A compact, educational implementation of scalar reverse-mode automatic differentiation, inspired by Ben Clarkson’s excellent blog post:

https://bclarkson-code.com/posts/llm-from-scratch-scalar-autograd/post.html

This version is a simplified, clean Python 3.12 implementation, with code adapted and rewritten to match my own learning goals.

It demonstrates the core ideas behind frameworks like PyTorch and JAX in just a few dozen lines of code.

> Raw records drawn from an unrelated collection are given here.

positive regulation of protein K48-linked ubiquitination
Rattus norvegicus, Gene Ontology annotations

Any process that activates or increases the frequency, rate or extent of protein K48-linked ubiquitination.

Identifier: GO:1902524
Synonyms: positive regulation of protein K48-linked polyubiquitination; up regulation of protein K48-linked polyubiquitination; up regulation of protein K48-linked ubiquitination; up-regulation of protein K48-linked polyubiquitination; up-regulation of protein K48-linked ubiquitination; upregulation of protein K48-linked polyubiquitination
Parent terms: is a regulation of protein K48-linked ubiquitination; is a positive regulation of protein polyubiquitination
Regulates: positively regulates protein K48-linked ubiquitination
Aspect: biological process
Evidence codes: IEA electronic annotation; ISO sequence orthology; ISS sequence or structural similarity

Genes annotated directly (4):
- Birc2 (baculoviral IAP repeat-containing 2): involved in, IEA; ISO
- Gabarap (GABA type A receptor-associated protein): involved in, ISS; ISO
- Ip6k2 (inositol hexakisphosphate kinase 2): acts upstream of or within, ISO
- Nmi (N-myc (and STAT) interactor): acts upstream of or within, ISO
# BMPR2

Organism: Homo sapiens
Source: miEAA, miRTarBase mature

microRNAs (51):
- hsa-miR-135b-5p
- hsa-miR-4716-5p
- hsa-miR-92b-3p
- hsa-miR-1304-3p
- hsa-miR-27b-3p
- hsa-miR-181d-5p
- hsa-miR-26b-5p
- hsa-miR-181b-5p
- hsa-miR-6800-3p
- hsa-miR-181a-5p
- hsa-miR-302d-5p
- hsa-miR-19b-3p
- hsa-miR-519d-3p
- hsa-miR-100-3p
- hsa-miR-20b-5p
- hsa-miR-125b-1-3p
- hsa-miR-4772-3p
- hsa-miR-21-5p
- hsa-miR-130a-3p
- hsa-miR-93-5p
- hsa-miR-135a-5p
- hsa-miR-7-5p
- hsa-miR-19a-3p
- hsa-miR-6890-3p
- hsa-miR-4693-5p
- hsa-miR-129-5p
- hsa-miR-17-5p
- hsa-miR-103a-2-5p
- hsa-miR-128-3p
- hsa-miR-452-5p
- hsa-miR-32-5p
- hsa-miR-6736-3p
- hsa-miR-100-5p
- hsa-miR-20a-5p
- hsa-miR-106b-5p
- hsa-miR-490-5p
- hsa-miR-92a-3p
- hsa-miR-153-3p
- hsa-miR-3615
- hsa-miR-215-5p
- hsa-miR-548c-3p
- hsa-miR-892c-3p
- hsa-miR-4676-3p
- hsa-miR-93-3p
- hsa-miR-181c-5p
- hsa-miR-6787-3p
- hsa-miR-192-5p
- hsa-miR-302b-5p
- hsa-miR-550b-3p
- hsa-miR-27a-3p
- hsa-miR-302c-3p
carcinoma, squamous cell; head and neck neoplasms; squamous cell carcinoma
Homo sapiens, Harmonizome dataset GAD Gene-Disease Associations

disease cluster belonging to disease group cancer (Genetic Association Database)

Set type: disease
Association: gene-disease associations curated from genetic association studies
Measurement: genetic association by data aggregation from genome-wide association and other genetic association studies

Genes (40):
- ABCB1 (ATP binding cassette subfamily B member 1)
- ADH1B (alcohol dehydrogenase 1B (class I), beta polypeptide)
- ADH1C (alcohol dehydrogenase 1C (class I), gamma polypeptide)
- ADH7 (alcohol dehydrogenase 7 (class IV), mu or sigma polypeptide)
- ALDH2 (aldehyde dehydrogenase 2 family member)
- BAX (BCL2 associated X, apoptosis regulator)
- BCL2 (BCL2 apoptosis regulator)
- CASP8 (caspase 8)
- CHEK2 (checkpoint kinase 2)
- CLPTM1L (CLPTM1 like)
- CYP1A1 (cytochrome P450 family 1 subfamily A member 1)
- CYP1B1 (cytochrome P450 family 1 subfamily B member 1)
- CYP2A13 (cytochrome P450 family 2 subfamily A member 13)
- CYP2E1 (cytochrome P450 family 2 subfamily E member 1)
- DELEC1 (deleted in esophageal cancer 1)
- DNMT3B (DNA methyltransferase 3 beta)
- EPHX1 (epoxide hydrolase 1)
- ERCC2 (ERCC excision repair 2, TFIIH core complex helicase subunit)
- GSTM1 (glutathione S-transferase mu 1)
- GSTP1 (glutathione S-transferase pi 1)
- GSTT1 (glutathione S-transferase theta 1)
- IGFBP7 (insulin like growth factor binding protein 7)
- IL10 (interleukin 10)
- LIMD1 (LIM domain containing 1)
- MIR146A (microRNA 146a)
- MIR149 (microRNA 149)
- MIR196A2 (microRNA 196a-2)
- MIR499A (microRNA 499a)
- MTHFR (methylenetetrahydrofolate reductase)
- MTR (5-methyltetrahydrofolate-homocysteine methyltransferase)
- MTRR (5-methyltetrahydrofolate-homocysteine methyltransferase reductase)
- NAT1 (N-acetyltransferase 1)
- NQO1 (NAD(P)H quinone dehydrogenase 1)
- PTGS2 (prostaglandin-endoperoxide synthase 2)
- RB1 (RB transcriptional corepressor 1)
- TERT (telomerase reverse transcriptase)
- TP53 (tumor protein p53)
- TP53BP1 (tumor protein p53 binding protein 1)
- VDR (vitamin D receptor)
- XRCC1 (X-ray repair cross complementing 1)
# LINC02177

Organism: Homo sapiens
Source: Enrichr library lncHUB lncRNA Co-Expression
Set type: genes whose expression correlates most with the named gene across public RNA-seq samples
Resource: https://amp.pharm.mssm.edu/lnchub/

Genes (100):
- A1CF (APOBEC1 complementation factor)
- ABCB4 (ATP binding cassette subfamily B member 4)
- ABCC6 (ATP binding cassette subfamily C member 6)
- ABCG5 (ATP binding cassette subfamily G member 5)
- ABCG8 (ATP binding cassette subfamily G member 8)
- ACSM5 (acyl-CoA synthetase medium chain family member 5)
- ADH1A (alcohol dehydrogenase 1A (class I), alpha polypeptide)
- AFM (afamin)
- AGMO (alkylglycerol monooxygenase)
- AGT (angiotensinogen)
- ALDH5A1 (aldehyde dehydrogenase 5 family member A1)
- ANG (angiogenin)
- ANGPTL3 (angiopoietin like 3)
- ANKS4B (ankyrin repeat and sterile alpha motif domain containing 4B)
- APOB (apolipoprotein B)
- ASAH2B (N-acylsphingosine amidohydrolase 2B)
- ASGR1 (asialoglycoprotein receptor 1)
- C5 (complement C5)
- C8A (complement C8 alpha chain)
- C8B (complement C8 beta chain)
- CCL15 (C-C motif chemokine ligand 15)
- CDHR5 (cadherin related family member 5)
- CES2 (carboxylesterase 2)
- CFHR2 (complement factor H related 2)
- CPB2 (carboxypeptidase B2)
- CPN2 (carboxypeptidase N subunit 2)
- CREB3L3 (cAMP responsive element binding protein 3 like 3)
- CYP4F2 (cytochrome P450 family 4 subfamily F member 2)
- CYP8B1 (cytochrome P450 family 8 subfamily B member 1)
- DAO (D-amino acid oxidase)
- F11 (coagulation factor XI)
- F12 (coagulation factor XII)
- F2 (coagulation factor II, thrombin)
- F7 (coagulation factor VII)
- F9 (coagulation factor IX)
- GBP7 (guanylate binding protein 7)
- GCKR (glucokinase regulator)
- GJB1 (gap junction protein beta 1)
- GLYCTK (glycerate kinase)
- GYS2 (glycogen synthase 2)
- HAAO (3-hydroxyanthranilate 3,4-dioxygenase)
- HAO1 (hydroxyacid oxidase 1)
- HCN3 (hyperpolarization activated cyclic nucleotide gated potassium channel 3)
- HNF1A (HNF1 homeobox A)
- HNF4A (hepatocyte nuclear factor 4 alpha)
- HPX (hemopexin)
- HSD17B13 (hydroxysteroid 17-beta dehydrogenase 13)
- IL27 (interleukin 27)
- INHBC (inhibin subunit beta C)
- ITIH1 (inter-alpha-trypsin inhibitor heavy chain 1)
- ITIH4 (inter-alpha-trypsin inhibitor heavy chain 4)
- KDM8 (lysine demethylase 8 (putative))
- KLKB1 (kallikrein B1)
- LEAP2 (liver enriched antimicrobial peptide 2)
- MASP1 (MBL associated serine protease 1)
- MASP2 (MBL associated serine protease 2)
- MLXIPL (MLX interacting protein like)
- MOGAT2 (monoacylglycerol O-acyltransferase 2)
- MOGAT3 (monoacylglycerol O-acyltransferase 3)
- MPST (mercaptopyruvate sulfurtransferase)
- MTTP (microsomal triglyceride transfer protein)
- NADK2 (NAD kinase 2, mitochondrial)
- NAT2 (N-acetyltransferase 2)
- NR1I2 (nuclear receptor subfamily 1 group I member 2)
- PANK1 (pantothenate kinase 1)
- PCK2 (phosphoenolpyruvate carboxykinase 2, mitochondrial)
- PIPOX (pipecolic acid and sarcosine oxidase)
- PKLR (pyruvate kinase L/R)
- PPARA (peroxisome proliferator activated receptor alpha)
- PRAP1 (proline rich acidic protein 1)
- PROC (protein C, inactivator of coagulation factors Va and VIIIa)
- PROX1 (prospero homeobox 1)
- PRR23D1 (proline rich 23 domain containing 1)
- PRR23D2 (proline rich 23 domain containing 2)
- PXMP2 (peroxisomal membrane protein 2)
- RIDA (reactive intermediate imine deaminase A)
- SATB2 (SATB homeobox 2)
- SEC16B (SEC16 homolog B, endoplasmic reticulum export factor)
- SERPINA10 (serpin family A member 10)
- SERPIND1 (serpin family D member 1)
- SLC17A2 (solute carrier family 17 member 2)
- SLC22A25 (solute carrier family 22 member 25)
- SLC22A7 (solute carrier family 22 member 7)
- SLC25A18 (solute carrier family 25 member 18)
- SLC25A20 (solute carrier family 25 member 20)
- SLC2A2 (solute carrier family 2 member 2)
- SLC30A10 (solute carrier family 30 member 10)
- SLC35D1 (solute carrier family 35 member D1)
- SLC38A3 (solute carrier family 38 member 3)
- SLC6A1 (solute carrier family 6 member 1)
- SLCO1B1 (solute carrier organic anion transporter family member 1B1)
- TFR2 (transferrin receptor 2)
- TLCD4 (TLC domain containing 4)
- TM6SF2 (transmembrane 6 superfamily member 2)
- TMEM150B (transmembrane protein 150B)
- TST (thiosulfate sulfurtransferase)
- TTC38 (tetratricopeptide repeat domain 38)
- TTPA (alpha tocopherol transfer protein)
- UPB1 (beta-ureidopropionase 1)
- ZNF511-PRAP1 (ZNF511-PRAP1 readthrough)
# hsa-miR-3648

Organism: Homo sapiens
Source: Harmonizome dataset TargetScan Predicted Nonconserved microRNA Targets
Set type: microRNA
Association: target gene-microRNA associations predicted using nonconserved miRNA seed sequences
Measurement: association by computational motif search

Genes (43):
SEZ6L, DNAJC5, TMEM44, CRYAA, DIAPH1, LINC02693, LPL, CCNF, METTL16, SHOX2, MMP17, SSH1, ZNF787, DOT1L, GMEB2, DRC3, IKBKG, TRABD, RPRM, RAB40C, INPP5A, BRSK2, SLC34A3, SPECC1L, ZBTB42,
SECTM1, ABR, C10orf55, DPF3, RNF40, KIAA0513, CYTH1, STC2, IL6R, CELF5, CHM, GET4, SEPTIN1, RFC2, PARD3, KLHL25, CRABP2, CLEC16A

Link: http://www.targetscan.org/cgi-bin/targetscan/vert_70/targetscan.cgi?mirg=hsa-miR-3648
Organism: Homo sapiens
Source: ChEA3 tissue library, circulatory
Content: genes co-expressed with the factor in samples of this tissue

Co-expressed genes (300):
PIAS4, SLC4A11, NRGN, EPOR, LRRC20, TEPSIN, SAMD10, KAT2A, TUT1, SPACDR, HOXB6, TSC22D4, RGS19, TOP3B, ANKRD13B, PIGQ, SLC16A13, CHST14, ZGLP1, SPINDOC, HOXB8, MGAT5B, CTXN1, BORCS6, PPP1R35,
SPHK2, DENND6B, HDDC3, TOR4A, ZNF579, SLC43A2, EXD3, XKR8, DUSP8P5, CTA-963H5.5, PAK4, CLMB, CCDC188, NDOR1, SLC26A11, RHPN1, ZNF775, ZDHHC8, GPX1, ADAT3, CMTM1, SLC9A5, ZNF524, ARMC7, LRRC3,
HYAL3, EFNA4, TRIM46, RAB5C, RP11-793H13.10, CEL, RANBP3, CHMP6, CBARP, TSPEAR, GALE, ABCG4, FAM3D, C1orf35, HID1, NYAP1, SLC25A35, HOXB4, PGAP6, MEN1, RP11-274B21.3, DUX4L50, ZNF771, CDR2L, MMP25,
RP11-34P13.15, ELMO3, CPTP, TMEM102, MYPOP, C19orf81, MOSPD3, CDK2AP2P2, TRPV4, LBX2, PCSK4, TMEM86B, RNF208, BCAT2, HSD17B1P1, POLL, LPCAT4, PHOSPHO1, LYPLA2, GAS2L1, UBTD1, TOR2A, AC018755.16, CCDC120, ENTREP3,
ASB16, TACSTD2, HOXB3, TRABD, OSBPL7, URAHP, SH2B1, KDM8, RP13-104F24.3, FAM171A2, HPCAL1, GNB3, LMTK3, RP11-274B21.4, TNFRSF25, ROM1, BAX, FSD1, CTD-2135J3.4, CCDC61, ALOX12, CSK, FBXW9, DNASE1L2, AC129492.1,
SIGIRR, TMUB2, RP11-989E6.13, JMJD7, ZBTB45, SLC45A1, CCDC106, GPAA1P1, U47924.6, GMIP, NADK, MIR1199, INPP5E, RP11-178C3.8, UBALD2, GRN, ZNF212, GGA3, HBQ1, RP11-34P13.16, B3GNT8, SEMA6B, REXO1, PLXND1, C11orf91,
EFNA3, LTB4R2, RP11-565P22.6, VSIG2, MPND, INCA1, ALKBH4, PLPPR3, DNAAF19, SGSH, MED25, TMEM51, HOXB5, CFAP119, ABI3, SYNGR2, RP11-599B13.6, SOX15, FDXR, DXO, PPT2-EGFL8, HCFC1R1, SH3GLB2, DCAF15, BRICD5,
ADGRG1, F8A2, TMCO6, APLN, TUSC2, HSD17B1, RP11-302M6.4, TSNAXIP1, ESS2, DGKZ, HES7, ACBD4, PXN, KIF12, CERS1, SRC, FOXA1, VPS9D1, INTS15, ANKRD23, TMEM177, SEMA4G, TBC1D3, FAM131C, TMCC2,
TMEM240, MINK1, ZNF653, PEX14, SYCE1L, AC112497.1, FAM167B, MAPK11, MED24, PPCDC, FIZ1, FBRSL1, MRPL34, PCGF2, SAXO4, TRBJ2-7, DAGLA, FRS3, ATP6V0A4, ARL2, KIF28P, MAPK12, BORCS8-MEF2B, PRR14, TMEM175,
TBC1D13, PPOX, ZNF692, ENG, SLC2A6, RP4-669L17.8, RP11-100G15.7, RP11-290H9.2, SLC33A2, SNORC, CTNNBIP1, LIMD2, DBNDD1, AK1, LOC440461, MCRIP1, SEMA3F, CYSRT1, C17orf67, STK25, SULF2, ICAM2, ZNF444, FAM53A, SH3GL1P3,
CFAP184, ZNF768, GDPD3, MON1A, ALX3, VPS37D, FAAP100, NEURL4, NPDC1, SCNN1D, SHARPIN, JUP, LRRC45, SMIM29, MAP2K7, PPP1R37, DOLPP1, COL17A1, GTF2H4, RHBDF2, SH2D3C, SLC75A1, RELL2, TBC1D3D, AC004837.3,
KLHL17, HGS, SHKBP1, SELENOO, GPR137, LRCH4, PKN3, GTPBP3, CTB-50L17.10, RCE1, TRIM74, ATG4B, TCF3, RAC3, NAA80, BRME1, KLHDC9, PLEKHM1, CLPP, TMEM94, LRFN3, SIN3B, TRMT2A, EPOP, HTR1D

Transcription factor: ZNF341 (zinc finger protein 341)
Organism: Mus musculus
Source: Rat Genome Database disease ontology annotations
Evidence codes: IAGP association of genotype and phenotype; ISO sequence orthology

Genes annotated directly (1):
- Adam9 (ADAM metallopeptidase domain 9): IAGP from MouseDO; ISO from OMIM; ISO from ClinVar PMID:17576681

Disease: cone-rod dystrophy 9
A cone-rod dystrophy that has material basis in homozygous or compound heterozygous mutation in the ADAM9 gene on chromosome 8p11.
Identifier: DOID:0111020
Synonyms: ADAM9-related condition; CORD9
Parent terms: is a cone-rod dystrophy
Disease: autism, susceptibility to, X-linked 5
Species: Homo sapiens
Database: GenCC gene-disease validity submissions
Identifier: MONDO:0010449

Genes (1):
- RPL10 (ribosomal protein L10): limited (x-linked, Ambry Genetics); limited (unknown, Labcorp Genetics (formerly Invitae)) PMID:16940977
# thiamine transmembrane transporter activity

Organism: Xenopus laevis
Source: Gene Ontology annotations
Aspect: molecular function
Evidence codes: IEA electronic annotation

Enables the transfer of thiamine from one side of a membrane to the other. Thiamine is vitamin B1, a water soluble vitamin present in fresh vegetables and meats, especially liver.

Genes annotated directly (1):
- slc19a2.S (solute carrier family 19 member 2 S homeolog): enables, IEA

Further genes annotated to more specific terms (1):
slc25a19.L

Identifier: GO:0015234
Synonyms: thiamin permease activity; thiamin transmembrane transporter activity; thiamine permease activity; vitamin B1 transporter activity
Parent terms: is a vitamin transmembrane transporter activity; is a azole transmembrane transporter activity; is a sulfur compound transmembrane transporter activity
Child terms with annotated genes: thiamine pyrophosphate transmembrane transporter activity (1)
Organism: Mus musculus
Source: miEAA, miRTarBase mature

microRNAs (15):
- mmu-miR-546
- mmu-miR-466m-5p
- mmu-miR-1896
- mmu-miR-669m-5p
- mmu-miR-323-5p
- mmu-miR-466h-5p
- mmu-miR-1981-5p
- mmu-miR-3110-5p
- mmu-miR-129-2-3p
- mmu-miR-129-1-3p
- mmu-miR-324-5p
- mmu-miR-5125
- mmu-miR-696
- mmu-miR-1971
- mmu-miR-466j

microRNA set: Ubxn8
MTCO1P12, RNU6-1199P, AL645608.8, TNFRSF4, ENSG00000230415, ENSG00000272455, FNDC10, ENSG00000286989, CFAP74, AL513477.2, TNFRSF14, PRDM16-DT, ENSG00000287828, CHD5, AL031848.1, TNFRSF25, ENSG00000237728, Z98884.1, ENSG00000290109, GPR157, PIK3CD-AS1, AL139424.2, CORT, ANGPTL7, DRAXIN,
ENSG00000276470, TNFRSF1B, MIR7846, ENSG00000226166, AADACL3, PDPN, ENSG00000289380, ENSG00000237938, ENSG00000270620, FAM131C, PADI1, ACTL8, MIR4695, AL137127.1, ENSG00000286064, HTR6, RNF186-AS1, ENSG00000284710, RPL21P29, EPHB2, MIR4684, LACTBL1, KDM1A, ENSG00000266802, ENSG00000232482,
MDS2, ENSG00000229106, CNR2, ENSG00000232298, ENSG00000261349, EXTL1, CATSPER4, ZPLD2P, LIN28A, ENSG00000289554, RPL32P6, RPL18AP5, ENSG00000231207, FGR, ENSG00000235912, ENSG00000279443, SNORA44, OPRD1, ENSG00000289710, MIR4420, RN7SKP91, ENSG00000237329, PUM1, FABP3, AL136115.2,
TSSK3, FAM229A, FNDC5, ENSG00000278997, AL662907.3, AL513327.1, MIR3605, AL121988.1, RPL12P45, TFAP2E-AS1, AL591845.1, OSCP1, RSPO1, AL929472.3, POU3F1, MIR3659HG, AL354702.2, GJA9, ENSG00000274944, OXCT2P1, PABPC4-AS1, SNORA55, MYCL, EXO5, ENSG00000238287,
RIMS3, AL031289.1, ENSG00000233118, FOXO6-AS1, LOC100418723, PPIH, C1orf50-AS1, ATP6V0CP4, ENSG00000229431, SZT2-AS1, MIR6735, LOC124904721, DMAP1, SNORD38B, RPS15AP11, TESK2, ENSG00000288208, ENSG00000232022, DMBX1, TMEM275, ENSG00000290081, ENSG00000225762, FOXE3, TRABD2B, ENSG00000291246,
AL109659.2, ENSG00000230585, C1orf185, PDCL3P6, RPL9P12, EEF1GP7, ECHDC2, LOC100652967, ENSG00000237279, RPL37P7, AL357673.2, ENSG00000237453, AL136985.2, ENSG00000228121, HOOK1, LOC101926964, ENSG00000237227, LINC01739, AL162400.3, ENSG00000231622, ENSG00000290094, AC119800.1, RN7SL854P, PDE4B-AS1, HNRNPCP9,
DIRAS3, ARL5AP3, ENSG00000234383, LINC02791, LINC01758, LRRC7, PTGER3, AC105271.1, AC099786.1, SLC44A5, ENSG00000181227, ST6GALNAC5, IFI44L, IFI44, ENSG00000288822, RN7SKP247, LOC101927434, ENSG00000242598, ENSG00000289881, AC104169.1, LINC01140, BARHL2, BRDT, AC104836.1, RNU4-59P,
H3P3, RN7SL440P, ENSG00000178596, ENSG00000230427, LINC02790, MIR137HG, MIR137, MIR2682, AC104453.1, FRRS1, AC093157.2, ENSG00000237460, PSRC1, CYB561D1, AMIGO1, MIR197, CYMP-AS1, KCNA2, AL356387.1, ENSG00000232240, OVGP1, UBE2FP3, ADORA3, MIR4256, AL354760.1,
LINC01356, ENSG00000224167, BCL2L15, ENSG00000270780, LOC100421116, ENSG00000233730, LOC112268234, ENSG00000229101, AL136376.1, AL390066.1, ENSG00000229911, GAPDHP74, ENSG00000187481, ADAM30, NBPF26, NOTCH2NLR, LINC02798, AC246680.1, FMO5, GJA5, ENSG00000274265, ENSG00000289614, H3C13, CA14, AC242988.1
GO term: female gonad development
Species: Xenopus tropicalis
Database: Gene Ontology annotations
Description: The process whose specific outcome is the progression of the female gonad over time, from its formation to the mature structure.
Identifier: GO:0008585
Parent terms: is a gonad development; part of development of primary female sexual characteristics
Child terms with annotated genes: ovarian follicle development (4)
Aspect: biological process
Evidence codes: IBA biological aspect of ancestor

Genes annotated directly (1):
- cyp19a1 (cytochrome P450 family 19 subfamily A member 1): involved in, IBA

Further genes annotated to more specific terms (4):
fshb, fshr, lhb, lhcgr
Organism: Homo sapiens
Source: miEAA, GO Annotations indirect mature

microRNAs (14):
hsa-miR-124-3p hsa-miR-193b-3p hsa-miR-34a-5p hsa-miR-218-5p hsa-miR-7-5p hsa-miR-138-2-3p hsa-miR-769-5p hsa-miR-205-3p hsa-let-7b-5p hsa-miR-615-3p hsa-miR-28-5p hsa-miR-877-3p hsa-miR-607 hsa-miR-6895-3p

microRNA set: pericentric heterochromatin formation (GO:0031508)
Disease: spermatogenic failure 9
Species: Homo sapiens
Database: Rat Genome Database disease ontology annotations
Description: A male infertility characterized by round-headed spermatozoa lacking an acrosome and that has material basis in autosomal recessive inheritance in a mutation in the DPY19L2 gene on chromosome 12q14.
Identifier: DOID:0111156
Synonyms: complete globozoospermia; SPGF9; total globozoospermia
Parent terms: is a autosomal recessive disease; is a male infertility due to globozoospermia
Evidence codes: IAGP association of genotype and phenotype

Genes annotated directly (1):
- DPY19L2 (dpy-19 like 2): IAGP from ClinVar; IAGP from OMIM; IAGP from ClinVar PMID:21397064; 2 more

See the full technical report explaining reverse-mode autodiff: report.md

Features

  • Scalar Tensor class (each node holds a single float)
  • Reverse-mode autodiff with an explicit computation DAG
  • Depth-first topological graph construction
  • Derivative accumulation via the chain rule
  • Operator overloading for +, -, *
  • Mixes naturally with Python int / float
  • clear_derivatives() to reset gradients between backward passes
  • Simple, readable implementation suitable for learning or teaching

Example

from tensor import Tensor

x = Tensor(5, name="x")
c = Tensor(3, name="c")

y = 5 + x * (x + c)    # y = x^2 + cx + 5

y.backward()

print("y:", y.value)           # 45.0
print("dy/dx:", x.derivative)  # 2*5 + 3 = 13.0
print("dy/dc:", c.derivative)  # 5.0

A standalone version of this example is included in quicktest.py for convenience.

Running Tests

Tests are located in test_basic.py.

Install pytest

pip install pytest

Run the test suite

pytest -q

Expected output:

......                                                                   [100%]
6 passed in 0.00s

Project Structure

tensor.py                # core autodiff engine
test_basic.py            # pytest tests
quicktest.py             # simple runnable example
autodiff_sandbox.ipynb   # development/exploration notebook
README.md

Notes

This project is intentionally small and focused. It is meant to be a clear, approachable reference for understanding the mechanics of reverse-mode autodiff, without the complexity of full frameworks.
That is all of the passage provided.